Data extracted from a collection:
⟨

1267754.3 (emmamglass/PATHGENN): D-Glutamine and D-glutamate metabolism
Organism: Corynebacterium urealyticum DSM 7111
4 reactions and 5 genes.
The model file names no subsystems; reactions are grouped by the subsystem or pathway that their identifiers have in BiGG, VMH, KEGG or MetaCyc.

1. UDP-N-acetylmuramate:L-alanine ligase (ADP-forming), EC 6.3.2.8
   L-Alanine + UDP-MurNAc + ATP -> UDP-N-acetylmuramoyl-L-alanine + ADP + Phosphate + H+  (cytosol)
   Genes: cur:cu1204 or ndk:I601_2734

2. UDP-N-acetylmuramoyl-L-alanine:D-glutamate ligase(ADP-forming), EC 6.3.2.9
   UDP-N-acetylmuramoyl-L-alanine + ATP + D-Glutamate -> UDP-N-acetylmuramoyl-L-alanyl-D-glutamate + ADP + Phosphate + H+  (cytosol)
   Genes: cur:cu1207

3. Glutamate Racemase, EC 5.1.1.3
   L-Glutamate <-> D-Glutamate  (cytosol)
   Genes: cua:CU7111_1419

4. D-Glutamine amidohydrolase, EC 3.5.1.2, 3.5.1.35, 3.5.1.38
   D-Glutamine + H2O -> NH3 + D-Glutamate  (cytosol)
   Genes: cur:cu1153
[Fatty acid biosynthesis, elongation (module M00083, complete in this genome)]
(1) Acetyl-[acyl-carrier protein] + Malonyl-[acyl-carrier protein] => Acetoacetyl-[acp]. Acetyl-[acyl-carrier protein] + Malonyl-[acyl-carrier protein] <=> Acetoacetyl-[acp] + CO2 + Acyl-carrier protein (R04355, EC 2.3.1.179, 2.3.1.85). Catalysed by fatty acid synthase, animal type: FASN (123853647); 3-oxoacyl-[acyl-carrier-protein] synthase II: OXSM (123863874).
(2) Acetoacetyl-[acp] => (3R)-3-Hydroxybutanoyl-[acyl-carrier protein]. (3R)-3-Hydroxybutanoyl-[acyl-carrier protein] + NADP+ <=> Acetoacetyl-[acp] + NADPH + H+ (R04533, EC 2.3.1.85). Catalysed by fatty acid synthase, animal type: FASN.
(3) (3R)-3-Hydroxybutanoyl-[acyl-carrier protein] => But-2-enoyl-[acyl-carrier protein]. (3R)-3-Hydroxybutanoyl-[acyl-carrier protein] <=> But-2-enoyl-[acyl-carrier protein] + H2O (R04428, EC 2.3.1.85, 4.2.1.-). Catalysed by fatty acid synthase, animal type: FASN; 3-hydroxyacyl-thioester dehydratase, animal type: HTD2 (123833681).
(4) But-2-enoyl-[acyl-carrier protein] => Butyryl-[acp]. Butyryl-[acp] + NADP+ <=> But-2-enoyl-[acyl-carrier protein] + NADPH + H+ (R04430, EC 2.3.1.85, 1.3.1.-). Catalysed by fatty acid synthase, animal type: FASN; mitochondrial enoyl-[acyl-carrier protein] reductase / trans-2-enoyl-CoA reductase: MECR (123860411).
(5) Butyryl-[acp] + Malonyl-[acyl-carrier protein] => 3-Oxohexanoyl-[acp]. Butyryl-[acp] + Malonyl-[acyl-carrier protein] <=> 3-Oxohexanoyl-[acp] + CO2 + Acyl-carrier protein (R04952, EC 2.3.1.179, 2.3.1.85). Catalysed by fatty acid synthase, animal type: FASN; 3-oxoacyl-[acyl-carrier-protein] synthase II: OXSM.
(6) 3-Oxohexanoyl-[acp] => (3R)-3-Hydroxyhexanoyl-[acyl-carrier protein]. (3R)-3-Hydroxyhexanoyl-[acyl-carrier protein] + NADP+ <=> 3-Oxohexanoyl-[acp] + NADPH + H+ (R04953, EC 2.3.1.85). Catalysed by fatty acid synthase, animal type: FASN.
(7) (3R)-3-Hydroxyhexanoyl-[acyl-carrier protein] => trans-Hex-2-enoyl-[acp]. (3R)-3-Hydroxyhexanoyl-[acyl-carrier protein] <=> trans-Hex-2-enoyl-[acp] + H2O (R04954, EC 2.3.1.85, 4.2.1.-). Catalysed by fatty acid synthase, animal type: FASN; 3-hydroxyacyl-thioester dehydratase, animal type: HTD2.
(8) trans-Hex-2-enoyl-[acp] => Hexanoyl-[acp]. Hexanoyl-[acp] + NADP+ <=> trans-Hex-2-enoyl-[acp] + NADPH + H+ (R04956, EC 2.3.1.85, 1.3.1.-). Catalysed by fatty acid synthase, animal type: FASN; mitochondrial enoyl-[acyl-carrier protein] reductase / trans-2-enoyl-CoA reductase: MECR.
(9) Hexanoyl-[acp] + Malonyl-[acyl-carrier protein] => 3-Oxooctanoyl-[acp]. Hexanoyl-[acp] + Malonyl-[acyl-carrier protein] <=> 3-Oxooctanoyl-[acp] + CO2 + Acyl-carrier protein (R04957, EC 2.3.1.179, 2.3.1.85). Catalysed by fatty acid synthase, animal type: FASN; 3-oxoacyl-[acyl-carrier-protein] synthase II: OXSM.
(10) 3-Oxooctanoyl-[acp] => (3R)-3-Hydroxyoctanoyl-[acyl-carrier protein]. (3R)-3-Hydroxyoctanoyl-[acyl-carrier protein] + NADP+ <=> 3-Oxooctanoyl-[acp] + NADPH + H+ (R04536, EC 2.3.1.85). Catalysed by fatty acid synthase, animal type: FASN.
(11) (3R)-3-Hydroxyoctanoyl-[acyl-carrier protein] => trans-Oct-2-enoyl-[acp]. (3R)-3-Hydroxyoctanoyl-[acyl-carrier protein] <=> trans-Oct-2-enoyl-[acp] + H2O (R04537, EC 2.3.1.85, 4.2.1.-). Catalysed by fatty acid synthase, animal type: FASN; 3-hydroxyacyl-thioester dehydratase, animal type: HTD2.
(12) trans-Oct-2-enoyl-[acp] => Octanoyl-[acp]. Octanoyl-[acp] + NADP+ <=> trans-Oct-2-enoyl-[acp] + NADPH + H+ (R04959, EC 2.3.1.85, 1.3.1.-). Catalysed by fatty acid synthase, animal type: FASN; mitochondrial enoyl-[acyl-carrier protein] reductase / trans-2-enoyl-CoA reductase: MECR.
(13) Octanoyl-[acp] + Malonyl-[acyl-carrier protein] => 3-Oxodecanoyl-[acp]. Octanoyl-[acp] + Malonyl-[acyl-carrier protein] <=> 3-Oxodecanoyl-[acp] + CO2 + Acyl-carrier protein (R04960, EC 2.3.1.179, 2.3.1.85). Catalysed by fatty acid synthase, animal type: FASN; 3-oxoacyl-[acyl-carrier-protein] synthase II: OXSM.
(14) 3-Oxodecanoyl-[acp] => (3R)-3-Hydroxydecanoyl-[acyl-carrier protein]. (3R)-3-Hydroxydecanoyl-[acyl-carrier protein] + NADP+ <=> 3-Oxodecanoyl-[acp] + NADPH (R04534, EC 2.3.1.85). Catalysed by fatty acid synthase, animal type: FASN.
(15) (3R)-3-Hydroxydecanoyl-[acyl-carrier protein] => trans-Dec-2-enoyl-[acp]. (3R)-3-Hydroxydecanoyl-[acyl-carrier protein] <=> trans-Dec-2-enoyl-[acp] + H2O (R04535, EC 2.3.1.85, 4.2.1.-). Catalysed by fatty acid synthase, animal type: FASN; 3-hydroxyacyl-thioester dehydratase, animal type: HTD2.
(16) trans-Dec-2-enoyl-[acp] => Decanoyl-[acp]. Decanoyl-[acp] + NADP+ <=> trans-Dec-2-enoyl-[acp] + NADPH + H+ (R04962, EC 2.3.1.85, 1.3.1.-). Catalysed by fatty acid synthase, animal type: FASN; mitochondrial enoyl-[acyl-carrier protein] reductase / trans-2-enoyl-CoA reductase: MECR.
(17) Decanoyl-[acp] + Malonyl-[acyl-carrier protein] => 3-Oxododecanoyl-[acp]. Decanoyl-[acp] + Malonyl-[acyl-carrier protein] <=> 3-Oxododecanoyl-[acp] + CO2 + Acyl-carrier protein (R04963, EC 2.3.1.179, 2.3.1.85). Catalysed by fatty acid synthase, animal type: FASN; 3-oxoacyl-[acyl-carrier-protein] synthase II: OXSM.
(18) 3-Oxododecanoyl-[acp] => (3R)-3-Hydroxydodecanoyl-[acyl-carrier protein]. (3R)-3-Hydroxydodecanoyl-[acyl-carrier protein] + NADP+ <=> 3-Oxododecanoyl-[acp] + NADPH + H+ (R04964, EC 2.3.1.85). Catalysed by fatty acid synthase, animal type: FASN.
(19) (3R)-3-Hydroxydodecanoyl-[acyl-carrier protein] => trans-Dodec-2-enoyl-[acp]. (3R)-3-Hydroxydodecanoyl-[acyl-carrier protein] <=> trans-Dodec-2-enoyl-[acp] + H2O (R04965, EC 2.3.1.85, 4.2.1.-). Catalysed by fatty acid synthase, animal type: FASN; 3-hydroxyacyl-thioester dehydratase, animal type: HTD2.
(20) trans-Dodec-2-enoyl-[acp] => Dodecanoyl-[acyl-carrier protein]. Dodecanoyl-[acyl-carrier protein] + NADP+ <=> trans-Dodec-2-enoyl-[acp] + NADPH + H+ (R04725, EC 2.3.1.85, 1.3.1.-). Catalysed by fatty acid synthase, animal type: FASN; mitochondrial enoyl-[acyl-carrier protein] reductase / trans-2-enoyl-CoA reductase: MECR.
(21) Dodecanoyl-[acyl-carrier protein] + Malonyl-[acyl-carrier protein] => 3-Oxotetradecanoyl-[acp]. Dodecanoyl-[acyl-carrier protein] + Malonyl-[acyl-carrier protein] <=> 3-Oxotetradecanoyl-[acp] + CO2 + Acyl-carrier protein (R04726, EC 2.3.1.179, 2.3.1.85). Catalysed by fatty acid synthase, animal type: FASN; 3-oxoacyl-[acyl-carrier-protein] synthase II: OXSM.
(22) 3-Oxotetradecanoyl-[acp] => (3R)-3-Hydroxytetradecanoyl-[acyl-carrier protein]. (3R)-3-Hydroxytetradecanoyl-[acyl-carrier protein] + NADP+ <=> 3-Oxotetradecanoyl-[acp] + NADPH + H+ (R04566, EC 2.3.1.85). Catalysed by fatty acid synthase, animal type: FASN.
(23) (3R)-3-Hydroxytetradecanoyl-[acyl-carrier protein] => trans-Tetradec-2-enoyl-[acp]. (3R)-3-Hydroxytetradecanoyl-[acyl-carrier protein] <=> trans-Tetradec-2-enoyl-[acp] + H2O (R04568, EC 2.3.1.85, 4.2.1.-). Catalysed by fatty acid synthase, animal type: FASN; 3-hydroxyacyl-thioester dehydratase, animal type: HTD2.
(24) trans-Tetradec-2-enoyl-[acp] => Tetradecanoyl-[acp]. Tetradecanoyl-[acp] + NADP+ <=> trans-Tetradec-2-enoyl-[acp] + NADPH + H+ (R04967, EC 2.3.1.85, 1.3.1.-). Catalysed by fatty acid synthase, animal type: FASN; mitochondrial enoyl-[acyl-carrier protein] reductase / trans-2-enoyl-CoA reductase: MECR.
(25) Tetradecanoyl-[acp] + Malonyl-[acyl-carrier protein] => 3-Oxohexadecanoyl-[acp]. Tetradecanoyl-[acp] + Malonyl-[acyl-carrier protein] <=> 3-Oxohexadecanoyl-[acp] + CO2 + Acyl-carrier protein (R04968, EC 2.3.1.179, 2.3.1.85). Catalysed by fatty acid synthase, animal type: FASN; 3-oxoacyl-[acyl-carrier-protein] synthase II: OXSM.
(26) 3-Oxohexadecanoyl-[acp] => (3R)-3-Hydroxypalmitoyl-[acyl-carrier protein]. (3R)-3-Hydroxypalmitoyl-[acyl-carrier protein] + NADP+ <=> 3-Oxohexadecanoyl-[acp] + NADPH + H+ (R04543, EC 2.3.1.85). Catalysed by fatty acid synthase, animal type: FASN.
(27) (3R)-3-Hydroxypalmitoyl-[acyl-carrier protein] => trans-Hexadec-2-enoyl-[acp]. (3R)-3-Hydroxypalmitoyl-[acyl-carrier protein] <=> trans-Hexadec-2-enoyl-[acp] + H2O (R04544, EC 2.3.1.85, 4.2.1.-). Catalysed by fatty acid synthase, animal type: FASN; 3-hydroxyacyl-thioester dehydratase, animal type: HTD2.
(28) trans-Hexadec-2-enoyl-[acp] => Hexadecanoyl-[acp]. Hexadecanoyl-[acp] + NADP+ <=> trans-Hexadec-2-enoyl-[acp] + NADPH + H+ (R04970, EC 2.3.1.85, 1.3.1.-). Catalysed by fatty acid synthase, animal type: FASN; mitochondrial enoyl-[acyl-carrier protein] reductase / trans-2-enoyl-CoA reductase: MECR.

⟩

About this task: Once the line with "ligase(ADP-forming), EC 6.3.2.9" is found in the records above, print exactly that line and every line after it through the line with "Genes: cur:cu1153".

Solved problem:
2. UDP-N-acetylmuramoyl-L-alanine:D-glutamate ligase(ADP-forming), EC 6.3.2.9
   UDP-N-acetylmuramoyl-L-alanine + ATP + D-Glutamate -> UDP-N-acetylmuramoyl-L-alanyl-D-glutamate + ADP + Phosphate + H+  (cytosol)
   Genes: cur:cu1207

3. Glutamate Racemase, EC 5.1.1.3
   L-Glutamate <-> D-Glutamate  (cytosol)
   Genes: cua:CU7111_1419

4. D-Glutamine amidohydrolase, EC 3.5.1.2, 3.5.1.35, 3.5.1.38
   D-Glutamine + H2O -> NH3 + D-Glutamate  (cytosol)
   Genes: cur:cu1153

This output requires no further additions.